Count every line below that holds "resinovorum". Number only.
==*==
EMBL GEMs Novosphingobium resinovorum SA1: Murein Recycling
Organism: Novosphingobium resinovorum SA1
27 reactions and 20 genes.
The model file names no subsystems; reactions are grouped by the subsystem or pathway that their identifiers have in BiGG, VMH, KEGG or MetaCyc.

1. Murein D,D-endopeptidase (murein4px4px4p) (periplasm) (MDDEP4pp)
   H2O + Three disacharide linked murein units (tetrapeptide crosslinked tetrapeptide (A2pm->D-ala) & tetrapeptide corsslinked tetrapeptide (A2pm->D-ala)) (middle of chain) -> Three disacharide linked murein units (tetrapeptide crosslinked tetrapeptide (A2pm->D-ala), one uncrosslinked tetrapaptide) (middle of chain)  (periplasm)

2. Murein lytic transglycosylase (murein4px4p4p) (periplasm) (MLTGY4pp)
   Three disacharide linked murein units (tetrapeptide crosslinked tetrapeptide (A2pm->D-ala), one uncrosslinked tetrapaptide) (middle of chain) -> N-Acetyl-D-glucosamine(anhydrous)N-Acetylmuramyl-tetrapeptide + Two disacharide linked murein units, tetrapeptide corsslinked tetrapeptide (A2pm->D-ala) (middle of chain)  (periplasm)
   Genes: WP_036530553.1 or WP_051211588.1 or BES08_RS07975 [WP_069708037_1] or BES08_RS14345 [WP_069708710_1] or WP_069709118.1 or BES08_RS32280 [WP_083274877_1]

3. N-Acetyl-D-glucosamine(anhydrous)N-Acetylmuramyl-tetrapeptide amidase (periplasm) (AGM4PApp)
   N-Acetyl-D-glucosamine(anhydrous)N-Acetylmuramyl-tetrapeptide + H2O -> L-alanine-D-glutamate-meso-2,6-diaminoheptanedioate-D-alanine + N-Acetyl-D-glucosamine(anhydrous)N-Acetylmuramic acid  (periplasm)
   Genes: BES08_RS05060 [WP_008829220_1]

4. Tetrapeptide (LalaDgluMdapDala) transport via ABC system (periplasm) (4PEPTabcpp)
   ATP [cytosol] + H2O [cytosol] + L-alanine-D-glutamate-meso-2,6-diaminoheptanedioate-D-alanine [periplasm] -> L-alanine-D-glutamate-meso-2,6-diaminoheptanedioate-D-alanine [cytosol] + ADP [cytosol] + H+ [cytosol] + Phosphate [cytosol]

5. Tetrapeptide L,D-carboxypeptidase (4PCP)
   L-alanine-D-glutamate-meso-2,6-diaminoheptanedioate-D-alanine + H2O -> L-alanine-D-glutamate-meso-2,6-diaminoheptanedioate + D-Alanine  (cytosol)
   Genes: WP_069709251.1

6. UDP-N-acetylmuramate:L-alanyl-gamma-D-glutamyl-meso-diaminopimelate ligase (UM3PL)
   L-alanine-D-glutamate-meso-2,6-diaminoheptanedioate + ATP + UDP-N-acetylmuramate -> ADP + H+ + Phosphate + UDP-N-acetylmuramoyl-L-alanyl-D-gamma-glutamyl-meso-2,6-diaminopimelate  (cytosol)

7. GlcNAc-anhMurNAc transport in via proton symport (periplasm) (AGMt2pp)
   N-Acetyl-D-glucosamine(anhydrous)N-Acetylmuramic acid [periplasm] + H+ [periplasm] -> N-Acetyl-D-glucosamine(anhydrous)N-Acetylmuramic acid [cytosol] + H+ [cytosol]
   Genes: BES08_RS07580 [WP_081798926_1]

8. N-Acetyl-D-glucosamine(anhydrous)N-Acetylmuramyl beta -1,4-N-acetylglucosaminidase (AGMH)
   N-Acetyl-D-glucosamine(anhydrous)N-Acetylmuramic acid + H2O -> N-Acetyl-D-glucosamine + 1,6-anhydrous-N-Acetylmuramate  (cytosol)
   Genes: nagZ [WP_008829334_1] or BES08_RS02860 [WP_069707674_1]

9. N-acetylglucosamine kinase (ACGAMK), EC 2.7.1.59
   N-Acetyl-D-glucosamine + ATP -> N-Acetyl-D-glucosamine 6-phosphate + ADP + H+  (cytosol)
   Genes: BES08_RS12980 [WP_069708550_1]

10. 1,6-anhydrous-N-Acetylmuramate kinase (ANHMK)
   1,6-anhydrous-N-Acetylmuramate + ATP + H2O -> N-acetylmuramate 6-phosphate + ADP + H+  (cytosol)

11. GlcNAc-anhMurNAc tetrapeptide transport in via proton symport (periplasm) (AGM4Pt2pp)
   N-Acetyl-D-glucosamine(anhydrous)N-Acetylmuramyl-tetrapeptide [periplasm] + H+ [periplasm] -> N-Acetyl-D-glucosamine(anhydrous)N-Acetylmuramyl-tetrapeptide [cytosol] + H+ [cytosol]
   Genes: BES08_RS07580 [WP_081798926_1]

12. N-Acetyl-D-glucosamine(anhydrous)N-Acetylmuramyl-tetrapeptide amidase (AGM4PA)
   N-Acetyl-D-glucosamine(anhydrous)N-Acetylmuramyl-tetrapeptide + H2O -> L-alanine-D-glutamate-meso-2,6-diaminoheptanedioate-D-alanine + N-Acetyl-D-glucosamine(anhydrous)N-Acetylmuramic acid  (cytosol)
   Genes: BES08_RS08510 [WP_008828331_1]

13. N-Acetyl-D-glucosamine(anhydrous)N-Acetylmuramyl-tetrapeptide L,D-carboxypeptidase (AGM4PCP)
   N-Acetyl-D-glucosamine(anhydrous)N-Acetylmuramyl-tetrapeptide + H2O -> D-Alanine + N-Acetyl-D-glucosamine(anhydrous)N-Acetylmuramyl-tripeptide  (cytosol)
   Genes: WP_069709251.1

14. N-Acetyl-D-glucosamine(anhydrous)N-Acetylmuramyl-tripeptide amidase (AGM3PA)
   N-Acetyl-D-glucosamine(anhydrous)N-Acetylmuramyl-tripeptide + H2O -> L-alanine-D-glutamate-meso-2,6-diaminoheptanedioate + N-Acetyl-D-glucosamine(anhydrous)N-Acetylmuramic acid  (cytosol)
   Genes: BES08_RS08510 [WP_008828331_1]

15. N-Acetyl-D-glucosamine(anhydrous)N-Acetylmuramyl-tripeptide beta -1,4-N-acetylglucosaminidase (AGM3PH)
   N-Acetyl-D-glucosamine(anhydrous)N-Acetylmuramyl-tripeptide + H2O -> N-Acetyl-D-glucosamine + 1,6-anhydrous-N-Acetylmuramyl-tripeptide  (cytosol)
   Genes: nagZ [WP_008829334_1] or BES08_RS02860 [WP_069707674_1]

16. Anhydrous-N-Acetylmuramyl-tripeptide amidase (AM3PA)
   1,6-anhydrous-N-Acetylmuramyl-tripeptide + H2O -> L-alanine-D-glutamate-meso-2,6-diaminoheptanedioate + 1,6-anhydrous-N-Acetylmuramate  (cytosol)
   Genes: BES08_RS08510 [WP_008828331_1]

17. N-Acetyl-D-glucosamine(anhydrous)N-Acetylmuramyl-tetrapeptide beta -1,4-N-acetylglucosaminidase (AGM4PH)
   N-Acetyl-D-glucosamine(anhydrous)N-Acetylmuramyl-tetrapeptide + H2O -> N-Acetyl-D-glucosamine + 1,6-anhydrous-N-Acetylmuramyl-tetrapeptide  (cytosol)
   Genes: nagZ [WP_008829334_1] or BES08_RS02860 [WP_069707674_1]

18. Anhydrous-N-Acetylmuramyl-tetrapeptide amidase (AM4PA)
   1,6-anhydrous-N-Acetylmuramyl-tetrapeptide + H2O -> L-alanine-D-glutamate-meso-2,6-diaminoheptanedioate-D-alanine + 1,6-anhydrous-N-Acetylmuramate  (cytosol)
   Genes: BES08_RS08510 [WP_008828331_1]

19. Anhydrous-N-Acetylmuramyl-tetrapeptide L,D-carboxypeptidase (AM4PCP)
   1,6-anhydrous-N-Acetylmuramyl-tetrapeptide + H2O -> D-Alanine + 1,6-anhydrous-N-Acetylmuramyl-tripeptide  (cytosol)
   Genes: WP_069709251.1

20. Murein D,D-endopeptidase (murein4px4p) (periplasm) (MDDEP1pp)
   H2O + Two disacharide linked murein units, tetrapeptide corsslinked tetrapeptide (A2pm->D-ala) (middle of chain) -> Two linked disacharide tetrapeptide murein units (uncrosslinked, middle of chain)  (periplasm)

21. Murein lytic transglycosylase (murein4p4p) (periplasm) (MLTGY1pp)
   Two linked disacharide tetrapeptide murein units (uncrosslinked, middle of chain) -> 2 N-Acetyl-D-glucosamine(anhydrous)N-Acetylmuramyl-tetrapeptide  (periplasm)
   Genes: WP_036530553.1 or WP_051211588.1 or BES08_RS07975 [WP_069708037_1] or BES08_RS14345 [WP_069708710_1] or WP_069709118.1 or BES08_RS32280 [WP_083274877_1]

22. Murein L,D-endopeptidase (murein5px3p) (periplasm) (MLDEP2pp)
   H2O + Two disacharide linked murein units, pentapeptide corsslinked tripeptide (A2pm->A2pm) (middle of chain) -> Two linked disacharide pentapeptide and tripeptide murein units (uncrosslinked, middle of chain)  (periplasm)
   Genes: BES08_RS08675 [WP_069708111_1] or BES08_RS11180 [WP_069708315_1] or BES08_RS11185 [WP_069708316_1] or BES08_RS14015 [WP_069708655_1] or sppA [WP_069709199_1] or WP_081799009.1 or WP_083274761.1

23. Murein lytic transglycosylase (murein4p3p) (periplasm) (MLTGY2pp)
   Two linked disacharide tetrapeptide and tripeptide murein units (uncrosslinked, middle of chain) -> N-Acetyl-D-glucosamine(anhydrous)N-Acetylmuramyl-tripeptide + N-Acetyl-D-glucosamine(anhydrous)N-Acetylmuramyl-tetrapeptide  (periplasm)
   Genes: WP_036530553.1 or WP_051211588.1 or BES08_RS07975 [WP_069708037_1] or BES08_RS14345 [WP_069708710_1] or WP_069709118.1 or BES08_RS32280 [WP_083274877_1]

24. N-Acetyl-D-glucosamine(anhydrous)N-Acetylmuramyl-tripeptide amidase (periplasm) (AGM3PApp)
   N-Acetyl-D-glucosamine(anhydrous)N-Acetylmuramyl-tripeptide + H2O -> L-alanine-D-glutamate-meso-2,6-diaminoheptanedioate + N-Acetyl-D-glucosamine(anhydrous)N-Acetylmuramic acid  (periplasm)
   Genes: BES08_RS05060 [WP_008829220_1]

25. Tripeptide (LalaDgluMdap) transport via ABC system (periplasm) (3PEPTabcpp)
   ATP [cytosol] + H2O [cytosol] + L-alanine-D-glutamate-meso-2,6-diaminoheptanedioate [periplasm] -> L-alanine-D-glutamate-meso-2,6-diaminoheptanedioate [cytosol] + ADP [cytosol] + H+ [cytosol] + Phosphate [cytosol]

26. GlcNAc-anhMurNAc tripeptide transport in via proton symport (periplasm) (AGM3Pt2pp)
   N-Acetyl-D-glucosamine(anhydrous)N-Acetylmuramyl-tripeptide [periplasm] + H+ [periplasm] -> N-Acetyl-D-glucosamine(anhydrous)N-Acetylmuramyl-tripeptide [cytosol] + H+ [cytosol]
   Genes: BES08_RS07580 [WP_081798926_1]

27. Murein lytic transglycosylase (murein3p3p) (periplasm) (MLTGY3pp)
   Two linked disacharide tripeptide murein units (uncrosslinked, middle of chain) -> 2 N-Acetyl-D-glucosamine(anhydrous)N-Acetylmuramyl-tripeptide  (periplasm)
   Genes: WP_036530553.1 or WP_051211588.1 or BES08_RS07975 [WP_069708037_1] or BES08_RS14345 [WP_069708710_1] or WP_069709118.1 or BES08_RS32280 [WP_083274877_1]

Genes: WP_069709251.1, BES08_RS12980, BES08_RS08510, BES08_RS05060, nagZ, BES08_RS02860, BES08_RS07580, BES08_RS08675, BES08_RS11180, BES08_RS11185, BES08_RS14015, sppA, WP_081799009.1, WP_083274761.1, WP_036530553.1, WP_051211588.1, BES08_RS07975, BES08_RS14345, WP_069709118.1, BES08_RS32280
==*==
## [Result of this exercise]
2